YOUR INSTRUCTIONS:
In the data below, find the line that contains "Class: Genetic Information" and the line that contains "KCTCHS21_19510: crossover junction". Copy both, plus every line between them, exactly.

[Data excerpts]
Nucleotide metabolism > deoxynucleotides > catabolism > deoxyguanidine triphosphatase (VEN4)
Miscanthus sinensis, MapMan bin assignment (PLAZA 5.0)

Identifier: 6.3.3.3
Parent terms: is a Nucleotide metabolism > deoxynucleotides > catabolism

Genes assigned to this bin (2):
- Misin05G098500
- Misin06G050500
==
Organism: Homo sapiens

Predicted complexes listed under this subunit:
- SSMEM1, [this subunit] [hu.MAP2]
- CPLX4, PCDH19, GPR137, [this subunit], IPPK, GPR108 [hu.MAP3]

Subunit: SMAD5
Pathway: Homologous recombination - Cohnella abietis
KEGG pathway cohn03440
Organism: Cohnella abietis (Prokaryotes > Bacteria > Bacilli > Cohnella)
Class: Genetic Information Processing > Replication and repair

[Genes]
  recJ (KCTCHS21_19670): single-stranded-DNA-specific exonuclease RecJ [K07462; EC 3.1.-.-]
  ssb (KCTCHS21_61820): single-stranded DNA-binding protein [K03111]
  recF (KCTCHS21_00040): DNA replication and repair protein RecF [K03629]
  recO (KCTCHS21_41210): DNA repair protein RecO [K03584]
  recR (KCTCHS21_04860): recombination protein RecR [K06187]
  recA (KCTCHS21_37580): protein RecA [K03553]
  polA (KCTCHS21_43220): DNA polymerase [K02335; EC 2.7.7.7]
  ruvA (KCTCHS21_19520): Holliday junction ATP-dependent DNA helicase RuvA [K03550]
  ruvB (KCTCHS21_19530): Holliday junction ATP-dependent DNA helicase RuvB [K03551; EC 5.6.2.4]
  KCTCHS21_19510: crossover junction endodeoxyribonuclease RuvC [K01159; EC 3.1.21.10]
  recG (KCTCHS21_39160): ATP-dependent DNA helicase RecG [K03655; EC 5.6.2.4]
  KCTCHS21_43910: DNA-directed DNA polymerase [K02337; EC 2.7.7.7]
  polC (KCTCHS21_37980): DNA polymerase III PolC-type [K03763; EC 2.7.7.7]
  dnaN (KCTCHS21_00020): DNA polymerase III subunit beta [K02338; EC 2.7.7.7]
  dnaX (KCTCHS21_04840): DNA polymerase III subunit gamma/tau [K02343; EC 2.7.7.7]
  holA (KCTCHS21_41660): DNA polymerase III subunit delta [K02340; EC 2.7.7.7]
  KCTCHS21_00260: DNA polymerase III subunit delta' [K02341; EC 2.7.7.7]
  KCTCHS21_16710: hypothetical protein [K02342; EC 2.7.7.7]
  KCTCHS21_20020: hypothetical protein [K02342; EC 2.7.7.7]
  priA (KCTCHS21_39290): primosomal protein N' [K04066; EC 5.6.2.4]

WRITTEN RESPONSE:
Class: Genetic Information Processing > Replication and repair

[Genes]
  recJ (KCTCHS21_19670): single-stranded-DNA-specific exonuclease RecJ [K07462; EC 3.1.-.-]
  ssb (KCTCHS21_61820): single-stranded DNA-binding protein [K03111]
  recF (KCTCHS21_00040): DNA replication and repair protein RecF [K03629]
  recO (KCTCHS21_41210): DNA repair protein RecO [K03584]
  recR (KCTCHS21_04860): recombination protein RecR [K06187]
  recA (KCTCHS21_37580): protein RecA [K03553]
  polA (KCTCHS21_43220): DNA polymerase [K02335; EC 2.7.7.7]
  ruvA (KCTCHS21_19520): Holliday junction ATP-dependent DNA helicase RuvA [K03550]
  ruvB (KCTCHS21_19530): Holliday junction ATP-dependent DNA helicase RuvB [K03551; EC 5.6.2.4]
  KCTCHS21_19510: crossover junction endodeoxyribonuclease RuvC [K01159; EC 3.1.21.10]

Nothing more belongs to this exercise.